WHAT TO DO:
Within the data below, copy each line where the string "processive" is found.

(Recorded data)
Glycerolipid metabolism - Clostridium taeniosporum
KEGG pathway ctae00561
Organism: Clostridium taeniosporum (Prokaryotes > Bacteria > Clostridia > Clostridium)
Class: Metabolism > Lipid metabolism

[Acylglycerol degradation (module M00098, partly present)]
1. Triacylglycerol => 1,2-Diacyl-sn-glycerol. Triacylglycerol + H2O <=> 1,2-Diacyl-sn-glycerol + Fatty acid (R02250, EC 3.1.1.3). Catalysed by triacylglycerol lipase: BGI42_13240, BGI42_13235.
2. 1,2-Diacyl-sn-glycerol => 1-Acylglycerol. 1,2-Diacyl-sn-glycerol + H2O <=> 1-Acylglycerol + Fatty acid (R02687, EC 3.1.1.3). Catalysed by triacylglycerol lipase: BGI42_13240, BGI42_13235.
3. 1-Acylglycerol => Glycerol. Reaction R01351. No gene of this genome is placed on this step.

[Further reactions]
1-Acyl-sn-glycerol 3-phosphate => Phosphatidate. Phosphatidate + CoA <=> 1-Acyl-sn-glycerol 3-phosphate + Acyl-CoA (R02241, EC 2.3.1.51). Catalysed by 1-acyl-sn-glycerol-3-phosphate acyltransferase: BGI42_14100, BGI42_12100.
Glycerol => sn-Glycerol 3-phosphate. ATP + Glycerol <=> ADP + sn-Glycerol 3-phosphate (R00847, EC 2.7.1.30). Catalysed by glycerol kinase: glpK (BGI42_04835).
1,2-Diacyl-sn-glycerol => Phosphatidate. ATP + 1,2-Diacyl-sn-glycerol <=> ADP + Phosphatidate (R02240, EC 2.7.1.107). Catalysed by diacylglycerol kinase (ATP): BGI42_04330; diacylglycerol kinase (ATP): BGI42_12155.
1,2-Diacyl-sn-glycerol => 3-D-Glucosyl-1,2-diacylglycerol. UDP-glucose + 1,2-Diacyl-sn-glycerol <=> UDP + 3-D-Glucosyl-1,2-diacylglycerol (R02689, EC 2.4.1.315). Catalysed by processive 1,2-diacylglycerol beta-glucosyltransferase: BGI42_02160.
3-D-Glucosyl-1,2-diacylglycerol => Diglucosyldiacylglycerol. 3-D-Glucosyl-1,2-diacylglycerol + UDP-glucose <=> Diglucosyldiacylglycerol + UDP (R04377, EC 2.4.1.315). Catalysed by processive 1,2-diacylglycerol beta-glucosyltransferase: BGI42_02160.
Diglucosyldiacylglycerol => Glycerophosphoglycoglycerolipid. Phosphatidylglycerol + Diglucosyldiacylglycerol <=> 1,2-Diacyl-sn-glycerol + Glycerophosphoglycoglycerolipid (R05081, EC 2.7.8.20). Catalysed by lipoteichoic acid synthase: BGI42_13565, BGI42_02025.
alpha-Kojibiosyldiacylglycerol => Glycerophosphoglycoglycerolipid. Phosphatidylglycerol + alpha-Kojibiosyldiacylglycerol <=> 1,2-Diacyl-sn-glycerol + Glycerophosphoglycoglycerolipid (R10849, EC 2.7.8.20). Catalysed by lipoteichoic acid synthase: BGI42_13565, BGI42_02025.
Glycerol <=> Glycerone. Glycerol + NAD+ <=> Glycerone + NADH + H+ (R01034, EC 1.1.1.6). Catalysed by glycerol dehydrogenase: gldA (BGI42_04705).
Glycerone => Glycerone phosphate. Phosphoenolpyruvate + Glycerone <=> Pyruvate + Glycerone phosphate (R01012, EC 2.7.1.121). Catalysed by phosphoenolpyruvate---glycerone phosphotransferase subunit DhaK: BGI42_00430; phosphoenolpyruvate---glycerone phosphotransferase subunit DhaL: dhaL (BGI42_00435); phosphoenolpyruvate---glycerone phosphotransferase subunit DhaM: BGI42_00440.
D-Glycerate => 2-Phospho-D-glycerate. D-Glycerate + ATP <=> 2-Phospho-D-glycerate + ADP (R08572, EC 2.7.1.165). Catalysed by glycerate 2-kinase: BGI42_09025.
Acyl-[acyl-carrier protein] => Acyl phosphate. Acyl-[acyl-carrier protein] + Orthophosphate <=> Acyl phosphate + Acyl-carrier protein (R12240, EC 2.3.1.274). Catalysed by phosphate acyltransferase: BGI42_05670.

YOUR RESPONSE:
1,2-Diacyl-sn-glycerol => 3-D-Glucosyl-1,2-diacylglycerol. UDP-glucose + 1,2-Diacyl-sn-glycerol <=> UDP + 3-D-Glucosyl-1,2-diacylglycerol (R02689, EC 2.4.1.315). Catalysed by processive 1,2-diacylglycerol beta-glucosyltransferase: BGI42_02160.
3-D-Glucosyl-1,2-diacylglycerol => Diglucosyldiacylglycerol. 3-D-Glucosyl-1,2-diacylglycerol + UDP-glucose <=> Diglucosyldiacylglycerol + UDP (R04377, EC 2.4.1.315). Catalysed by processive 1,2-diacylglycerol beta-glucosyltransferase: BGI42_02160.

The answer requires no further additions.